俺は今、そのウチの雑用係で毎日あくせく働いてる。
荷物の配達とか、子供の相手、家事の手伝い―――本当に雑用だ……。
こんだけの雑用のために住み込みまでしなきゃならないのはなんでなんだ?
「我愛羅、また来ないかな〜……?
ねえ、お母さん、今度はさばくそうそう見せてって頼んでよ。」
罪のない笑顔でとんでもないことを言いやがる!!!
母親の目が無いところで、チビのほっぺをツネる。
チビの発言はともかく、今、俺の一番気になることは、この家にいるとやけに熱っぽ
い視線を感じるんだよな―――。
着替えの時とか、風呂の時とか―――。
誰もいないはずなんだけどよ―――。
GIFT目次へ戻る
蛇足的後書:弊サイト一周年記念にいただいたアイコさんのイラストにヨーコさんがお話を付けて下さったコラボ作品です!

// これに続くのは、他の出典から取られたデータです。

microRNA family: miR-320 (seed AAAGCUG)
Species: Homo sapiens
Database: TargetScanHuman 8.0
Description: Members: hsa-miR-320a AAAAGCUGGGUUGAGAGGGCGA; hsa-miR-320b AAAAGCUGGGUUGAGAGGGCAA; hsa-miR-320c AAAAGCUGGGUUGAGAGGGU; hsa-miR-320d AAAAGCUGGGUUGAGAGGA; hsa-miR-4429 AAAAGCUGGGCUGAGAGGCG
Method: default predictions from seed matches in 3' UTRs; a lower score predicts stronger repression

Cumulative weighted context++ score -0.4 or lower (52):
- GNAI1 (G protein subunit alpha i1)
- PCDHA2 (protocadherin alpha 2)
- HECTD2 (HECT domain E3 ubiquitin protein ligase 2)
- PCDHA10 (protocadherin alpha 10)
- PCDHA11 (protocadherin alpha 11)
- PCDHA7 (protocadherin alpha 7)
- UMAD1 (UBAP1-MVB12-associated (UMA) domain containing 1)
- PBX3 (PBX homeobox 3)
- KCNS3 (potassium voltage-gated channel modifier subfamily S member 3)
- DHX15 (DEAH-box helicase 15)
- PCDHA1 (protocadherin alpha 1)
- YOD1 (YOD1 deubiquitinase)
- PCDHA8 (protocadherin alpha 8)
- TENT4B (terminal nucleotidyltransferase 4B)
- SDHD (succinate dehydrogenase complex subunit D)
- DLX1 (distal-less homeobox 1)
- ONECUT2 (one cut homeobox 2)
- NABP1 (nucleic acid binding protein 1)
- PCDHA13 (protocadherin alpha 13)
- ST7-OT4 (ST7 overlapping transcript 4)
- SYNGR2 (synaptogyrin 2)
- PLPPR1 (phospholipid phosphatase related 1)
- RCN2 (reticulocalbin 2)
- ARPP19 (cAMP regulated phosphoprotein 19)
- GABRP (gamma-aminobutyric acid type A receptor subunit pi)
- POLR1C (RNA polymerase I and III subunit C)
- AGFG1 (ArfGAP with FG repeats 1)
- PCDHA3 (protocadherin alpha 3)
- KITLG (KIT ligand)
- DAZAP1 (DAZ associated protein 1)
- RBM24 (RNA binding motif protein 24)
- TRIAP1 (TP53 regulated inhibitor of apoptosis 1)
- PCDHA4 (protocadherin alpha 4)
- NXT2 (nuclear transport factor 2 like export factor 2)
- DESI2 (desumoylating isopeptidase 2)
- MYL12A (myosin light chain 12A)
- ARFIP1 (ARF interacting protein 1)
- RGS9BP (regulator of G protein signaling 9 binding protein)
- LINC01559 (long independently transcribed non-coding RNA 1559)
- PCDHA12 (protocadherin alpha 12)
- TFRC (transferrin receptor)
- PCDHA5 (protocadherin alpha 5)
- ARL8B (ARF like GTPase 8B)
- STARD4 (StAR related lipid transfer domain containing 4)
- PCDHA9 (protocadherin alpha 9)
- PCDHAC1 (protocadherin alpha subfamily C, 1)
- ETFA (electron transfer flavoprotein subunit alpha)
- FBXO28 (F-box protein 28)
- PCDHA6 (protocadherin alpha 6)
- YWHAH (tyrosine 3-monooxygenase/tryptophan 5-monooxygenase activation protein eta)
- PCDHAC2 (protocadherin alpha subfamily C, 2)
- DPY30 (dpy-30 histone methyltransferase complex regulatory subunit)

Score from -0.4 to -0.2 (110):
AC012123.1 AKT3 ALKBH5 AP3M1 ARMCX2 ASH2L ATF7IP2 BANP BCAP29 BMPR1A CCR7 CD274 CDH20 CDK13 CDK6 CISD2 CNKSR2 CNOT7 COPS2 CTDNEP1 DBN1 DDX42 DNER EFS EGR3
EIF2B1 EMC7 EOGT EREG FHIP2A FOXQ1 FTL FUS GTPBP8 HLTF HOXA10 INSM2 IRF6 KCNJ15 KLF13 KLF5 KLHDC9 KLHL36 KLLN KRIT1 LHFPL3 LMO3 MDK MED21 MSI2
MTDH MXI1 MYRF MZT1 NAA20 NCAPD3 NDRG3 NKX2-4 NPAS2 NRN1 PAPOLA PCSK7 PFKM PHF1 PI15 PLEKHA5 PLK3 POLE4 PPCS PRKAG2 PYGO2 RAB11A RAC1 RAD51 RAI2
RAP1A RASA1 RNF185 RP11-122A3.2 RP11-796G6.2 SAXO1 SCOC SEC63 SERINC3 SFTA3 SLC10A3 SLC10A7 SLC25A51 SLC28A3 SMARCD2 SMIM15 SPOPL SREK1 STAT4 TAMALIN TIMM8B TMEM106B TMEM108 TMEM123 TMEM255A
TMEM43 TMEM64 TPD52L2 TPM3 TSC22D4 TUSC3 VDAC1 VIM VPS37B ZNF286B

Score weaker than -0.2, or not scored (683):
ADARB1, MIER3, ONECUT3, PARD6G, ZCCHC8, DBNL, SRP19, COMMD3-BMI1, INVS, SCAI, PCDH19, HS6ST1, ZBTB16, INO80D, ING5, CHSY3, CASP9, ADGRL1, TRIM8, PRKAB2, MORC3, HEY1, SETD6, KCNC3, IRAK2,
COPS7B, ANKRD52, MEX3A, SRCAP, PRRT2, GMFB, WARS2, XPO1, ZNF280C, FANCF, SLIT3, TIPARP, CAPRIN1, PTCHD1, TWIST1, MSANTD4, ABCG1, RAD23B, MTMR12, MRFAP1, NRK, HIPK2, EMB, XIAP, CEP15,
ENPEP, SLC36A4, RAD51L3-RFFL, BPTF, TGFBR1, PUS7, ANKRD13A, ELOVL6, FKBP5, RNF150, PPP1R11, CENPF, MBLAC2, HS2ST1, HIVEP2, MSL1, DHDDS, HAS3, CMPK1, DCUN1D3, TBC1D15, IFT57, PDE3B, DMD, NRP1,
MBD1, ASCC1, S1PR1, MMP19, ITGB3, RUNDC1, ENAH, ESRRG, SMAP2, SERBP1, ETFBKMT, EEF1AKMT2, SASH1, KIF14, TMEM121B, PDK3, TSHZ3, TMCC1, AL590483.1, SOX4, ZBTB8A, ARHGEF39, KLHL14, XPR1, PAK5,
SENP5, MRPL22, PURB, MMP16, ELOC, TLL2, GNS, PRMT9, MPV17L, NEXMIF, YWHAE, CHEK1, LUC7L2, SIAH2, TFCP2, RNF24, P2RX7, SLC6A6, DCP1A, SPTLC2, FZD8, CNKSR3, PCDH1, MYEF2, PGAP4,
PPARGC1B, TPD52, ELAPOR1, XRCC5, SYT11, ERN1, YWHAZ, PLXNC1, CPOX, H3-3B, EIF4B, CHST8, UNKL, USP20, LAGE3, BMP6, CEMIP2, HSPB3, SGCB, ANKFY1, MMUT, KCMF1, SAMD4A, DLK1, CACNA1E,
FAM117B, FMC1-LUC7L2, LAS1L, OSBPL3, RPRD2, TBX18, CNBP, MYO10, SIN3A, SH3KBP1, SKAP2, GATA6, LOXL3, EYA4, SATB2, RAB18, PAQR3, SLC6A8, GJD2, MCTS1, FOXM1, MAP1LC3B, FAM135B, APBB2, MAT2A,
MRPL11, MED28, TRABD2B, ZNF292, SHB, CBL, USP15, TNKS, PCSK6, RHOBTB3, BLCAP, PDS5A, PARP8, FRMPD4, TNRC6C, ATXN3, B3GALNT2, DAP, MINDY3, PPM1H, SS18, MTCL3, TSC22D3, CNPY4, CDH2,
SNTB2, PPP2R2C, KMT5B, STK4, RGP1, RASSF8, STUM, SCO1, DCAF12, RBM33, GOLGA1, KCTD9, PMPCB, SMG7, PPP2CA, WIPF2, SRSF7, TMEM200C, RIMS4, ASS1, BMI1, SEMA3A, CSRNP3, RFFL, ISL2,
BAK1, CYTH1, KLHL15, NPFFR1, SOBP, DNAJA2, PDE10A, AGMAT, WDTC1, KCNK1, TMEM151B, TANC2, CEP41, DCBLD2, TOR1AIP2, RRP8, PTPRB, PARD6B, SH2D4B, MAK16, ZSWIM6, SF3B3, NR3C1, DPYSL3, ZBED6,
PLXDC2, CHIC1, GMEB1, EPOR, SREK1IP1, LRIG2, LTB4R, TSC1, EMILIN2, DOK6, HUNK, EPC1, DISP3, GPD1L, PPP1R3F, WWC2, RUNX1, ARID5B, PTGER3, TAOK1, RSF1, SLC5A3, KIN, PPIL2, MBD2,
SLC22A3, NEK9, NONO, SDK1, TBL1X, RPL15, ETV1, ZIC3, NDUFS1, EVX2, EXOC5, MGRN1, EXO1, HID1, ZC3H7B, STIM2, PIK3CA, VSTM4, LRP6, ENTPD4, HOXB4, ZMIZ1, NUP88, CYBRD1, HIF1AN,
ARFGEF2, OTUD7B, SHTN1, DNAJC3, HERPUD1, RTKN2, CRKL, SSBP2, KIAA1958, SPTSSA, HELZ, GSPT1, ATP11A, MAPK1, DLG2, LPIN3, HIF1A, SHISA7, DAB2, POPDC1, KMT2E, STRIP2, CDC73, ADGRE5, ZNF281,
KCNAB1, KAT6B, CHST7, ZBTB10, MARCHF9, CBARP, PPP1R16B, SEC22A, WLS, SHMT1, TAX1BP1, RUNX1T1, SMTNL2, ANKH, ZDHHC3, BOD1L1, ATRX, TIFAB, QSOX2, RETSAT, SYNPO, RETREG1, NR4A2, SND1, SMURF2,
NR2C2, ARF3, E2F1, AQR, TRAF7, ALG9, MEIS2, GTPBP2, SORCS1, SPCS2, KIAA0825, HECA, WDR1, SRPX2, CACNG2, IDE, ULK1, PRPF4, LRRFIP1, ASCC2, NXPH4, GABRB1, GPR61, MIER1, DTNA,
PTEN, ZNF207, MINDY2, SLC71A1, RMDN3, CHMP7, MLLT3, ADCYAP1, ABHD14B, RELT, GPR88, CRK, MOB3B, ARMC1, RBMS3, AC140061.12, KDSR, CNOT4, PFKFB3, PIK3R1, STAG2, VPS39, GLIS3, PRPS1, RRP1B,
FBXO42, EYA3, ACSS1, CRYBG1, USP14, SSPN, CLCN5, TERF2, THSD7A, RAP2C, TRAPPC8, ECPAS, GRIN2A, STK24, SFMBT1, UBE2Z, DHX40, COLEC10, FLRT3, KLF7, CYTH3, HIC2, RXRA, GPR75, CELSR3,
NFIA, CNNM2, MEX3B, MORC4, NUP37, ZNF652, ZNF516, RAPGEFL1, ACAP2, SMARCC1, ARL5A, CYRIB, FXR1, LEPROTL1, TFAP2C, TASOR, SUPT16H, RAB2A, USP44, BMP2K, PSMF1, CTPS1, MGAT2, MIDEAS, GOLGA3,
ZBTB7A, CACNA1C, NAA40, RAB39B, TNKS2, RHPN2, MFN1, GOT2, MAPK8IP3, CFL2, HSPH1, CALM3, ZC3H12C, NCDN, PAN3, IL1RAPL1, TFCP2L1, FAM199X, TLCD5, MRPS25, IPO7, MAGIX, RBM7, GBX2, PALM2AKAP2,
MITF, SLITRK3, CRNKL1, BAHD1, AZIN1, ARHGAP44, PPP1R3E, PRKG1, NKAP, ST3GAL1, RIMKLA, YIPF6, DLGAP4, PHC1, GHITM, MOB3C, ATL3, RAB27A, TRIM41, IPO5, ABHD13, HAPLN1, BICDL2, LRRC34, TNIK,
VPS36, FMNL3, FSD2, AGO3, SH2B3, SDHC, CA12, SCN1A, KLHDC10, DCUN1D1, GMCL1, NALF2, TRIM13, ELL2, FAM204A, IGF2BP3, TBX4, MAPK1IP1L, OTUD3, SMARCE1, NECAP2, ZNF664, VLDLR, RAP2B, TOMM70,
AGPS, EIF5A2, ZNF704, PHOX2B, HACD3, TSC22D2, PDE4D, KRI1, CYLD, PDCD4, KDM7A, E2F2, SLC7A6OS, MTF2, DR1, PGR, ZMYM4, TLK2, ZDHHC21, PLCG1, BCAT1, TBX2, NSUN3, UBXN4, KDM5A,
ITPA, SON, CALN1, RIT1, SUSD6, THUMPD3, CHGA, C21orf91, MASTL, FLNC, LDLRAD4, JAKMIP3, GPBP1, YWHAQ, FUT9, PCSK1, EIF3J, YAF2, PHF8, ST6GAL2, USP46, KIAA1549, MN1, SHPK, RSU1,
RAD9A, RANBP2, IKZF1, BRWD3, GXYLT1, RBBP5, NAP1L5, GDF5-AS1, ZFP91, GABPB2, NEDD4L, PAK1, ZBTB37, GDAP1, EPN2, LRRC4, SALL4, RGS5, PPP1CB, CISD1, CCND2, RAB3GAP2, YIPF5, CREB3L2, FZD3,
PBX1, GNAL, SMU1, GPR107, CLASP1, SERPING1, NIPAL1, WAC, TMEM167B, AGPAT3, KCND3, ILDR2, TM7SF2, PRR14L, SESN3, IL6R, BCKDK, HNRNPF, TGFBR2, HLCS, ZNF804B, CPD, DAG1, CREBRF, NCKAP1,
C1GALT1, VKORC1L1, RBM23, MBNL3, ACVR2B, SMG1, SLC25A12, LMLN, MAP7, DNAJC16, C15orf61, ARL5B, WNT9B, RPS24, NEGR1, AK4, TWF1, SLC48A1, HSPA4, CALD1, DELE1, SESTD1, AL161915.1, SLCO1A2, LRRC40,
PAIP2B, CPEB1, NLN, EVI5, GGCX, MANEAL, WRNIP1, SP1, ETS2, N4BP1, BCAS3, HNRNPC, TMEM192, DHX30, ADAM10, AIF1L, PCGF5, TANC1, PCGF3, RAD18, RNF20, DCC, NRL, CCDC80, SLC7A14,
GID4, CKAP5, TFAP2B, PDZD8, NUFIP2, ORC2, ATG14, DENND5B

砂の包装でお届けものにされてしまったカンクロウ君の困ったチャンぶりがいい感じです!
ヘタレ加減もかわいいカンクロウといけず気味な我愛羅、そしてなぜかこのお調子者的性格がうちの次男にそっくりなお子様!
そして‥‥ふふふ、これって管理人ですよね、ほほほ、上忍にも気づかれる事なくおいしいシーンをいただく超上忍な私!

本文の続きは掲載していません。